Juan Torres López
En muchos de mis artículos y libros he mostrado que la independencia de los bancos centrales que estos reclaman como algo fundamental para las economías es un mito. O, mejor dicho, un fraude que nos cuesta mucho dinero a los contribuyentes.
Hoy voy a poner un nuevo y reciente ejemplo que lo demuestra.
El verano pasado, la Reserva Federal, el banco central de Estados Unidos, anunció que era necesario aprobar nuevas garantías de capital para los bancos. Para que se me entienda bien, esas garantías son como el «colchón» que puede protegerlos en casos de pérdidas, shocks o crisis inesperados. Sin suficiente protección, cualquier incidencia los puede llevar a la quiebra y volvería a ocurrir lo que pasó a partir de 2007 o, en menor escala, el año pasado, dentro y fuera de Estados Unidos.
Pues bien, la Reserva Federal dijo entonces que establecería un aumento total del 16% de los requisitos de capital para los 37 bancos con más de 100.000 millones en activos (y para los que, teniendo menos, realicen una actividad comercial significativa). Trataba así de evitar que se produzcan nuevos episodios de falta de liquidez o solvencia bancaria que generen problemas letales al conjunto de la economía. Algo que es seguro que terminará ocurriendo una vez más, dada la acumulación exagerada de activos financieramente explosivos en los balances de los grandes bancos. Sólo los cuatro mayores de Estados Unidos (Goldman Sachs, JPMorgan, Citibank y Bank of America) poseían a finales de 2023 un total de 168,26 billones de dólares en productos financieros derivados, los calificados por Warren Buffet como «armas de destrucción masiva para la economía».
En cuanto se anunció, los grandes bancos se opusieron a esa medida y llevaron a cabo una ingente campaña de publicidad en los programas de mayor audiencia de televisión, con anuncios en los demás medios y en redes sociales, y con una web llena de afirmaciones falsas, como se ha demostrado aquí. Finalmente, amenazaron con demandar a la Reserva Federal si se aplicaba.

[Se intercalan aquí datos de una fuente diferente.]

OR10G4 (Homo sapiens): relations recorded in curated interaction databases

OR10G4 interacts with B4GALT1 (IntAct/BioGRID) [PMID 32296183]; RPL12 (IntAct/BioGRID) [PMID 32296183].
GATA6-AS
Homo sapiens, LncTarD

Negatively regulated targets (3):
- MIR205 (microRNA 205): Cervical cancer, cell proliferation(-);apoptosis process(+); PMID 33167959
- MIR421 (microRNA 421): Gallbladder cancer, transcriptional regulation, cell invasion(-);cell migration(-); PMID 31632058
- TUG1 (taurine up-regulated 1): Malignant glioma, cell proliferation(+);apoptosis process(-); PMID 31809214
Organism: Homo sapiens
Source: Enrichr library Rummagene transcription factors
Set type: gene sets mined from supplementary tables of open-access papers
Resource: https://rummagene.com/

Genes (1234):
CYTH1 RPS17 FKBP1C PSMD12 IKZF1 CD7 GASK1A VPS50 TNFRSF14 HSPA13 XKR9 CX3CR1 IL22RA2 MIA3 MRPL52 GIMAP7 HEATR5B LY75 SH3GL1 SRRM2 IQCN CSF2RA BIRC8 AHSA1 ARID1A
YTHDC2 NAPEPLD EIF1 CCL22 SSBP3 NME9 AQP1 SLC25A45 BFAR YIPF2 FTH1 TMEM175 CUL9 H2BC13 BTAF1 RAMP3 SYT15 UQCR11 JADE2 IL2RG ATP6V0E2 CFDP1 MAP2K3 MPZ BTBD8
ATF7IP2 KIR3DL2 ZNF382 NUB1 IKBKB CYFIP2 PEX11A INPP5D CD6 KDM4A SERPINB4 GCSH CINP PFDN4 BTNL9 ABHD16A BIN2 ATOH8 WDFY4 LRG1 ADGRG5 ZNF407 ARRB1 CCNQ NPTN
MAP3K8 PLCB2 MAST4 FAM13B SLC48A1 ABCB1 PDPK1 MKLN1 TBC1D8 TNFSF15 ZNF438 LAP3 IL21R EML3 RASGEF1B NTN4 HMGA1 SLC27A2 KIR2DL2 TFCP2 FAM171A1 PDF DGCR8 PDZK1IP1 FBXW2
JCHAIN PSMB6 KDELR2 ESR1 DNAH1 SVIL EPAS1 APOL2 BCL6 H3C14 AOAH ANXA2P2 TXNIP CAPRIN2 PI4KA FKBP1B CPLANE2 HYAL3 IKZF2 VAV1 ZMIZ2 IGF1 FGL2 UNC45A COPS2
FKBP1A EHMT1 LTB ADRB1 POLR1D KIR2DL4 ARID3A NEURL1B TACR1 STRAP CEACAM5 ANKMY1 AMOT UBL5 PTRH2 TRANK1 CSF1R ITSN2 GSTO1 ERBIN SEC13 FAIM2 SLC7A8 TMBIM4 APOBR
ESD SH2D5 MFSD2A DEPTOR RUFY3 H6PD CPEB3 CCBE1 CD8B MAPKAPK2 FOXD1 FBXL2 ZNF804A EPHA10 IGF2BP2 CD101 PDGFC MYB PABIR3 AGAP2 ADSS1 CLEC3B EIF5AL1 GBF1 RDH10
ARHGEF6 AMN1 F8 RP1L1 CBX7 CCR5 EFNB2 ERRFI1 DRP2 SLAMF6 SLC2A4 CLEC10A SLC25A44 N4BP2L1 KIR2DS1 DHH SHROOM1 ZNF90 SLC35F1 DOC2B ZMAT1 CD2 P2RY12 DMXL1 DUOX2
ENO2 RNASEL CPT2 SERPINA3 PSCA ALDH3B1 ALOX5 TRIM8 DENR PLSCR4 SLC71A2 H1-5 TSSK4 BCL2L14 TESK2 GTF3C3 NEFL CD276 MYH7B ARHGAP4 RAB4B TLR3 GGTA1 DEPDC7 YIF1A
PRDM2 PYHIN1 KANK3 FGF5 NFAM1 GPR35 CXCL17 L3MBTL2 ZNFX1 SERPINH1 TNFRSF12A GPR18 APOL6 LRRC28 POGLUT2 CSTF2T MRTFB TRMT9B TRAF5 PXMP4 ZBTB42 MFSD2B HDAC4 FGFBP1 FAM20A
ZBTB40 TMEM127 ARRDC3 STX3 MED22 TRAPPC12 RORC SMOX CDK11A MRPL46 H2AJ GFI1 MAGED1 EIF5A PTGDS FITM1 PER2 CCR2 PROCR DPF1 THRAP3 PPIA GPRIN3 TRIM14 FGD2
RASSF2 GAPT PSG6 GIT2 ARTN TCEANC FTSJ1 AMY2A CEACAM7 MYCN H3C15 ETV6 CELSR2 FUT7 CASZ1 MRPL10 ADCY5 LRRC59 ADCY9 ACOX3 ZMYM6 TGM4 GPR17 CARF ODC1
DNAJB1 TTLL3 FUT2BP RAB32 RGS5 RUFY4 SH2D3C BCL2 PHB1 NCF1 TCL1A MAP4K1 IL15RA TNXB YPEL3 CA9 ZNF160 YWHAE WASHC2C LCN2 C1QBP NRIP2 INPP5B ICA1 PFN2
ZNF764 ADAMTS8 SCNN1B HNRNPCL2 DUOXA2 POLR2C TRAPPC5 FCER1A NUP37 GAPDH BRD8 MAPK6 ZNF665 PALM LFNG PLEKHM3 PGM5 HSDL1 PPP1R16B RP9 PGK1 USP33 EP300 KIF26A RAB3B
IL12RB2 PITPNM2 GEMIN7 TMEM121B CDH2 TMPRSS3 SPI1 RANGRF ZMYND15 RPL27 ARHGAP15 BCL3 TTC7A IGFLR1 PASK XRN1 IL16 PTPN2 NLRC3 TAGAP SNRPD2 DLX2 SAA2 DOP1A GNG7
CISD3 GTF2F2 WDR37 AVIL RAB19 WDTC1 KIR2DP1 RALGAPA2 TMEM11 DENND1C PLPP3 UBE2E1 FGD3 NUFIP1 DTNBP1 GJA5 NYNRIN SRSF9 PARM1 EIF2B2 OSR1 NME2 TOMM34 MAP2K4 MUC20
KDELR1 CYB561D1 STK11IP UBASH3A SEMA3G CD3G CCL19 ZNF365 LITAF SUPT3H FUT2 IL17RA SLC35E2A PSMB5 ROMO1 DOCK8 UCP2 ARHGAP30 ZNF76 ALPK1 GRIN2C CXCR6 P2RY14 RSBN1L FASLG
SETD1B LTA AGFG2 WAS GPIHBP1 FOXK1 SLC60A1 COX11 RASA4 PDPK2P SEC16A ZNF732 MORF4L2 FAM78A RHD KIR2DS2 ERGIC2 INO80D KL KIF12 TNFSF10 SIDT1 SESN1 GAB3 KIR2DS4
SMC3 MRPL21 PRKAR2B HSPH1 CD22 AVPR2 UTP18 H2AC4 FIGNL2 FMO2 NLRP6 GFRA2 MGAT3 IL34 PSG8 DOK2 ANGPT2 SPRY4 TAL1 PGF CABYR AGBL3 NCKAP1L ARRDC5 SOX10
BNIP3 CTDSP2 MIGA2 TRAF3IP3 SYNE2 SAT2 GFRA1 SPN ABCA1 LY6G5B YPEL1 CD96 PRND STX1B LONRF2 SPTAN1 CDR2 CCDC43 CYP4X1 OGA EIF4E ZNF880 ZC3HAV1 ESM1 PREX1
PVRIG IFT172 RNF213 MORN1 ZAP70 CLCN4 NADK POLR3GL NFKBIZ KIR2DL3 MAP2 CD79B KCNJ10 SLAMF9 HIF1AN INPP1 TJP3 ITPRIPL2 TTBK1 ARHGEF10L CDK11B IL11 SEMA5B KCTD18 SLC46A2
NOD1 ZNF831 MRPL17 MTMR3 ZNF600 NFIA PTS ADAMTSL3 TM4SF1 DNAJA2 CIAO2B EMP2 EXOSC7 ZNF117 BCAS1 SLC5A10 SLC35E2B KLC3 FEZ1 USP20 PWP1 KIR3DP1 COQ8A ZNF607 AMIGO2
CENPC RIPK1 ANXA5 CD99L2 GPD1L POLD2 CRTAC1 SLC66A3 ELF3 ZNF728 ATP8A1 PIK3IP1 DOCK2 TIMM9 CBLN3 FOXP3 RASA4B DOCK10 FCRL6 SZT2 ITK SP1 GPR132 CPNE5 SERF2
PRIMA1 RPL29 SP140L RPL38 LAX1 MILR1 CDR2L GIGYF2 SLC39A14 EIF4E3 NSD1 MARF1 NCOA7 EREG TMEM9B NAPG IGFL4 ANKRD44 SLC12A3 CFAP184 MIMS1 PLD4 DDIT4 VAPA PSG1
HELB TAPT1 AMY1A RASSF10 SF3B1 ZC3H7B LRRC14 RPL23 ANKRD55 FLOT2 PHLDA1 ZNF107 SYNPO HVCN1 LIPE ZNRD2 GRIN3A MAML1 CYSLTR1 PPP1R12B CDH13 CD8B2 SUSD6 DTD1 DPCD
CUX2 TLE2 BDKRB1 CD200R1L TMEM71 TMCO4 RHBDD1 SASH3 AREG S100B LAIR1 NME1 RHCE MPEG1 CSF1 SLC20A1 ZNF716 CCT8 PRX KIR2DL5B SAA1 CALB2 BHLHE22 IL10RA RNASE3
C4B_2 HSP90AA1 PSG4 ABCD2 APOL1 NAIP RTN1 HNRNPC ADCY4 CFI CNTN4 PSG9 WDR54 RNF181 CD3E C2CD4B WNT5A SLC35A4 IKZF4 CFP LY75-CD302 CYP21A1P ASB16 SPATS2 GPATCH1
GRHL2 IKZF3 PTPRF NCOA1 DPYD CALCOCO1 ST6GAL1 DUSP14 WDR11 TLR9 UBN2 SCOC SLC7A5 MUC4 CCDC125 GPR37 LENG8 ZNF493 POLR2E SLIT1 IRF1 DTX2 KIF21B CORO1C CACNA2D4
STAB1 NME1-NME2 ARG2 ASH1L JAK3 PIK3R6 CROT TRMT11 IGIP PRPSAP2 H2BC5 TBPL1 FCGBP TDRKH ATP8B1 EEF1E1 RPL26L1 SAP30L F5 CISH RNF8 INTS13 USF1 CNTN1 RAB34
TASOR2 SOWAHD SLF2 IER5L MAP3K1 CD320 SNX20 RNPC3 PCNT ECE2 KIR2DS3 RBM43 E2F8 RASAL3 PTPRCAP FYB1 ARHGAP26 RPS26P11 RNASE2 PRAM1 ZNF490 RAB27A SLC3A2 EIF3J PHF10
IQSEC1 ASRGL1 ADAR FGF12 PSG7 CCDC69 H2AC8 DOCK1 TLR5 GLI1 SLC8B1 FCHSD2 NUP214 NFKBID PLCL2 CCDC146 ZFYVE27 SPRYD7 CDC34 PTHLH B3GNT5 NIPSNAP3A GRPEL2 UBD ABCA3
KLHDC1 RFX1 MRPS23 WASHC2A SERPINB3 CECR2 ADGRE2 BANK1 KLRB1 ARSJ MUC1 PIK3C2B GPR174 CD160 CACHD1 MMP25 TRIM26 RAPH1 CYP21A2 PIK3CG KIAA1217 P4HA1 RETREG2 APOL4 CSNK2A2
KDM6A SLAMF1 PSG3 DDX42 TRAPPC10 NDST2 FRZB PCBD2 CFAP36 DHRS4 KATNAL2 PTPRN PEX1 LOXL2 ALDH5A1 PLPP1 UPP1 NUMA1 NEU1 CAMSAP1 SCUBE1 ZNF169 PRKCB SERTAD4 DDX46
IRX6 RALA B9D1 GTF2E2 C4B CEACAM1 C4A KIR3DS1 EPC1 GPRASP1 TMEM63A AMY1B PLAC8 DUSP28 GATA3 SEC61G MNAT1 GSTK1 NOP10 MNDA SEH1L CASP8 IPCEF1 ZNF347 TOMM5
ATXN7L1 SHE BANF1 MLST8 GPR82 MYRIP CNOT6L JAML SERPINB9 SMS GZMM FAM216A SNAI3 VPREB3 PAOX PLEKHB1 YKT6 CORO1A ITGB7 ZNF708 ADAM28 FKBP10 PLCL1 GPR55 SLC9A8
ABI3 NAE1 GATM MMAA MAST3 P2RX7 NDUFA11 TSPAN32 ATP2A3 TPCN1 OSTC ZNF142 WDFY2 SUSD3 CARMIL2 RAI2 SYNJ1 SWI5 AAGAB ADGRE5 POLN CD40LG FST TPO FOSL1
ZBTB3 QRICH2 GADD45GIP1 USP49 MAOB CHDH SLIRP IL2RB CXCL5 SKAP1 EYA2 CSF2RB OTULINL NFYC CARD9 LPAR6 ERMAP MRPS35 CD200R1 SNX22 NT5C2 TRIM41 ZNF729 PRICKLE4 STAT3
SNAPC4 ALAS1 CEACAM6 EIF4EBP1 CYP20A1 STK17B MIX23 NR3C2 PACC1 CHORDC1 SNRPB FAM184A GHRL FLT3LG VWA5A PTPRN2 GNPNAT1 TBC1D10C HMGA2 UBTF SOS1 IDO1 APBB1IP SCYL3 RPL26
KIR2DL5A SELENBP1 FRAT1 GBP2 AMY2B EBF4 RPL36 BLNK NTRK3 SKI GBP3 ZNF91 CACNB2 TMEM158 TYW5 CIC AKNA SYT15B KLHL27 TWSG1 ARID1B H1-3 RTP4 CDC42SE2 PIK3R3
TBX21 ZNF672 SMPDL3B HUNK RAB37 TMPRSS2 PHF21A TIMM8B ACSL5 ZNF99 DTX3L TFRC TENT5C ABCA8 NOTCH1 CXCL6 TP53INP1 HAAO MRPS24 TIMM13 CIITA SPNS3 FAM53B RBM47 TLR7
EBI3 BATF EIF4A1 TSTD2 TSPOAP1 SACK1E CD74 GIMAP1 BCL2L11 TACSTD2 RPS26 HUS1 DAD1 ALX3 PPIB BMPR2 KCMF1 KLRK1 TPI1 RPF2 NCF1B FAM110D MASP2 CCR8 POLR2F
ZNF208 PHACTR4 OXSM CTDSP1 IRF4 P2RY6 ANXA2 MYO1F MRPL45 ANKRD24 CD5 RBM12B PSMD7 SELP TIPE2 TAOK2 TMEM38A SH3BP2 NAAA CCDC86 GOLGA1 HAS2 CCR6 JAKMIP1 B3GAT1
CFAP251 DLG5 GLI3 SARM1 STRA6 CHST8 ERCC1 FKBP14 SP140 PLIN5 CASP2 SLCO4A1 ZCWPW1 MANBA ITGB2 FASTKD4 AMY1C PITX1 CISD2 NCR3 LGALS2 CLIC5 PFN1 SAMD9L ZFAT
KIR3DL1 CFB RPL19 CDH17 KLRC4-KLRK1 DLX1 RNPEPL1 HS6ST1 ZFP14 HIVEP1 CXCR3 HHAT TXLNA ZNF726 FZD5 DCLRE1C EXOC3L4 E2F2 CCDC59 NHEJ1 UFM1 EZH1 NCKIPSD ZC3H12A CASP7
STC2 CDK8 KIR2DL1 IGFL3 WDR7 SCIMP ZNF718 LSM12 RARRES1 ATP9A DHRS4L1 ACD TRMT112 TRAPPC2L EIF1B ZC3H12D SUFU STAT5A LRP12 ALAD KCNK1 KIR3DL3 ALKBH5 MTFP1 EHF
PHYKPL MAP3K5 NIPSNAP3B RETREG3 APBB3 PHF23 BCL2L15 ZC3H4 CEP162 DHRS4L2 PSMA7 TIFAB ZZEF1 PARVG HNRNPCL1 PCGF5 PTPN18 BICRA IGFL2 TDG SCHIP1 P2RY13 ZNF683 PCDHGA3 AKAP5
IFNGR1 ZER1 TUBGCP6 TRIM66 ZNF595 ABCA9 TMC5 FCMR RFX5 GBP1 JAK1 BLK ZNF286B YARS2 MVD EAF1 KIR2DS5 TNXA ST6GALNAC6 DNPEP XIAP CCR7 HNRNPCL4 ZC3H7A FLT3
KCNN1 ARHGAP9 RPL23A CTC1 PLIN4 KDM3B PAWR TPR LAIR2 DENND2B ARF4 CXCR5 TJP2 RASSF5 ATG4C VPS45 TMED3 PLEK2 ZSCAN20 H1-4 MLLT6 GPA33 PRDM6 NME2P1 MTHFR
SV2B RUVBL2 CTNNAL1 HSP90AA4P FAM107A IL7 APLN APOL3 KCND3 IRAG2 NCF1C DZIP1 SLC7A11 RPS21 RERE RSL24D1 IFNAR2 NDRG2 H3C13 CFLAR ARID5B TRIL TAF1D MRPL32 TNFRSF8
GNB5 PNPLA7 HYCC2 RNMT MAN1C1 TNFRSF17 ZNF286A SRP14 ZNF646

Gene set: PMC5113908-pone.0166185.s004.xlsx-Supp 1-Supplementary Table 1 mRNA Expression Correlates With STAT3 Phosphorylation For 1279 Genes STAT3
Study: PMC5113908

Ante la ofensiva de los bancos, esta última cedió y finalmente aprobó en agosto pasado una subida mínima y, según sus propio análisis previos, insuficiente en los requisitos de capital. La gran banca privada ha vuelto a ganar, imponiendo su voluntad a la banca central «independiente».

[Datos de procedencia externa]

Organism: Drosophila melanogaster
Source: Alliance of Genome Resources curated wild-type expression

Genes expressed here (1):
- fru (fruitless): (adult stage, immunohistochemistry) PMID:24440391; (adult stage, in situ reporter) PMID:24440391

Structure: adult fruitless pIP2 neuron
Adult fruitless neuron with its cell body in the posterior brain and projections terminating in the lateral protocerebral complex (Yu et al., 2010).
Identifier: FBbt:00110551
Synonyms: fru-pIP2
Parent terms: is a fruitless expressing neuron; is a adult CNS neuron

Como he dicho, la Reserva Federal consideraba necesario establecer más garantías de capital para dar seguridad al sistema financiero y evitar crisis bancarias, de las que se han producido 151 en todo el mundo de 1970 a 2018. Y el argumento en contra que da la banca (tanto en Estados Unidos como en Europa) para oponerse al incremento de las garantías de capital es muy simple: con más garantías para asegurar al sistema, habría menos flujo de crédito a la economía y disminuirían sus beneficios.

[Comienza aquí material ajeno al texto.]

Organism: Homo sapiens
Source: Enrichr library DepMap CRISPR GeneDependency CellLines 2023
Set type: genes whose CRISPR knockout reduces the fitness of a cancer cell line
Resource: https://depmap.org/

Genes (430):
MRM3, SLC3A2, MED23, WARS2, OR4C46, POLR1G, SCAF4, LARS2, LEMD2, RCE1, CPAMD8, IRS2, AQP7, COQ5, PIGH, SUZ12, XRCC2, ALX3, UBE2V1, THOC6, PGP, TCERG1, CEP131, GLS, DPH6,
CDK6, NDUFB8, SLC30A9, C1D, C9orf78, PGM3, TOX4, MAPK1, ATP5PO, CIAO2A, MXRA7, GPR137, PARS2, PARN, ORC3, GPATCH1, HSPA13, RPRD1B, UFM1, NDUFA13, MRPS33, HEMK2, LCE1B, GOT2, RPP25L,
TIMM17A, COX4I1, SDHB, STARD7, IMPDH2, APEX2, SLC6A8, TKT, GOLGA8R, ENDOG, MRPS18B, NR2C2AP, INS, DNAJA1, PRAMEF18, RNF25, ELMO2, ISCA1, GTPBP10, ALG8, POT1, UBE2T, TWNK, GCSH, EMC4,
TEN1, BCS1L, RANBP1, MTFMT, NDUFS1, FLII, COX5B, PRKRIP1, MRPL11, CHD8, RNASEH2C, DIDO1, FH, MANF, BMPR2, TRMT10C, TRIT1, CHD1, DET1, HNRNPF, CPOX, KRTAP5-1, G6PD, USP18, CEP55,
MSL1, RARS2, AARS2, PPIP5K2, SLC2A1, DOLPP1, OLA1, CRYGD, DNAAF5, LAGE3, EARS2, DRAP1, MED19, BMPR1A, C17orf58, DOT1L, MRPL18, VEZT, MED10, PTCD1, H3-3B, MRM2, PINX1, RRAGA, ITGAV,
H2AC7, NDUFB6, ICE2, PEF1, TDP2, C1QBP, OR6C6, BRPF1, PAPOLA, RAB6A, DCPS, DNAJB6, TSLIG3B, GLRX5, GOLGA8N, SETD2, GMNN, PNKP, MRPS26, PTBP1, UFC1, ENO1, EIF5AL1, NDUFA3, EIF4H,
MLLT1, MRPS35, BAZ1B, LHX1, MRPL23, SLC38A2, MRPL54, HEATR3, CUL2, SMARCA4, HARS2, AKIRIN1, SLC33A1, PITRM1, UBAP2L, MRPS25, COX6C, DPY19L2, SSBP3, ATP5PF, ARHGEF5, SYNCRIP, HOXA3, COX6B1, EZH2,
TRMT61A, ZNF143, ARID2, RBM10, OXSM, CTC1, WDR59, IDH3A, SOCS5, COXFA4, VEZF1, EAF1, CBFB, NFU1, JMJD6, BRAT1, PFAS, CARS2, KMT2A, LIAS, H2AC8, PSMG1, CYC1, UBR5, TMEM11,
OR2M3, MTG1, EMC1, STT3A, RAF1, MRE11, GPAT2, MCTS1, MRPL22, MRPS28, WASHC2C, NUTM2A, WDR4, DPY30, CNTROB, FIS1, RUNX1, NOA1, XRCC1, GFM1, SDHA, SSBP1, NDUFA1, TUBB4B, NSMCE1,
NXT1, METTL17, RIC8A, TUBE1, MRPL9, MT2A, GPI, COA7, DOLK, SACS, KLF16, HSD17B10, ERCC4, COIL, MEN1, ZBTB7A, CRAMP1, RHOA, KIF14, INTS15, PYGO2, PIAS1, ADAT3, DNLZ, MAPK14,
MBNL1, IFITM2, NDUFA2, CLUH, MED16, MRPL28, PCNX3, CDC42EP2, MYG1, GFM2, DPH2, MED15, HNRNPA1L2, MRPS7, ARMC5, FOXRED1, CTBP2, SLC7A1, ASH1L, PTP4A2, NSUN4, ABHD17A, TAPT1, HSD3B1, SLC4A7,
HSPA14, GOLGA6D, TAF4, UBA5, DLST, GOLGA8M, MIPEP, MPRIP, MRPL58, CACNB3, NACC1, LMNA, KRTAP5-3, AXIN1, INTS14, SGCE, AASDHPPT, FPGS, CWC25, MRPS9, NDUFA8, MRPL12, SNRPA, ZNHIT1, MTRF1L,
MRPL20, COA6, FOSL2, COA5, OR1D5, FOSL1, ACVR1B, CNN2, E2F3, LDB1, PMM2, RTRAF, UQCRB, COP1, DNAJC30, MRPS15, KATNB1, NDUFAF2, CTAGE9, FARS2, COQ2, KMT2D, MTX2, SCG5, TBC1D10C,
AIP, TAFAZZIN, NME6, SEPHS2, ASH2L, NGRN, MRPS2, PSMF1, LRRC37A3, SLC25A26, ADAT2, OR2V1, MIOS, NKX2-1, SHOC2, IPO5, UQCRQ, MEAF6, UQCC3, ATP5MG, DMAC1, MICOS10, ADSS2, OR1E2, MRPS17,
SLC4A5, TFB1M, POLG, MEIS2, VPS16, MRPL47, NDE1, TPRKB, MED24, LIG1, ZMYND8, NFATC2IP, RPIA, MAP3K4, AIFM1, ERCC1, FANCI, MRPL16, ODR4, MIMS1, DDX28, CTDNEP1, SLX4, WDR48, GOLGA6B,
KRTAP4-8, METTL15, HIC1, METTL1, KAT6A, NDUFB4, RFWD3, SEPSECS, NDUFV1, MED7, NDUFAF3, ZC3H10, GATB, LENG8, SCYL1, MRPL19, PRORP, CHTF8, AURKAIP1, NRAS, DPH1, SERF2, MLX, OR4D9, MRPL40,
QRSL1, MRPS31, COQ7, IBA57, SLC25A38, CITED2, HK1, HCN2, MRPL24, MRPS27, SLC7A5, TIPARP, SDHAF2, SPATA31A7, PAGR1, LARP4, NUBPL, API5, DARS2, EED, PPA2, USP1, KDM8, PAXIP1, MRPS6,
STAG2, CCDC51, LSM12, YPEL1, AHCYL1

Gene set: TT2609-C02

Se trata, pues, de una auténtica y clara confesión, de una sorprendente autoinculpación de la banca privada.
Sus directivos reconocen que, para obtener los beneficios extraordinarios que obtienen, o incrementan sin cesar la inseguridad que pone en peligro cierto al conjunto de la economía, o dejan de proporcionarle crédito. No se puede expresar de una forma más transparente y sincera que la gran banca privada de nuestro tiempo es una bomba de relojería que, antes o después, como en realidad ya ha pasado varias veces, explotará llevándose consigo al conjunto de la economía. Son sus propios dirigentes y analistas quienes reconocen implícitamente que se trata de una institución mal diseñada, muy peligrosa e ineficiente. Ellos mismos están diciendo a gritos que lo coherente es acabar con ella.
Y llevan razón. La única alternativa posible para garantizar que la economía internacional funcione con seguridad y que empresas y hogares dispongan del crédito que necesitan para generar riqueza productiva e ingresos es desmantelar a los grandes bancos. Las consecuencias de no hacerlo las hemos visto ya varias veces y volveremos a verlas de nuevo, más pronto que tarde y con peores daños.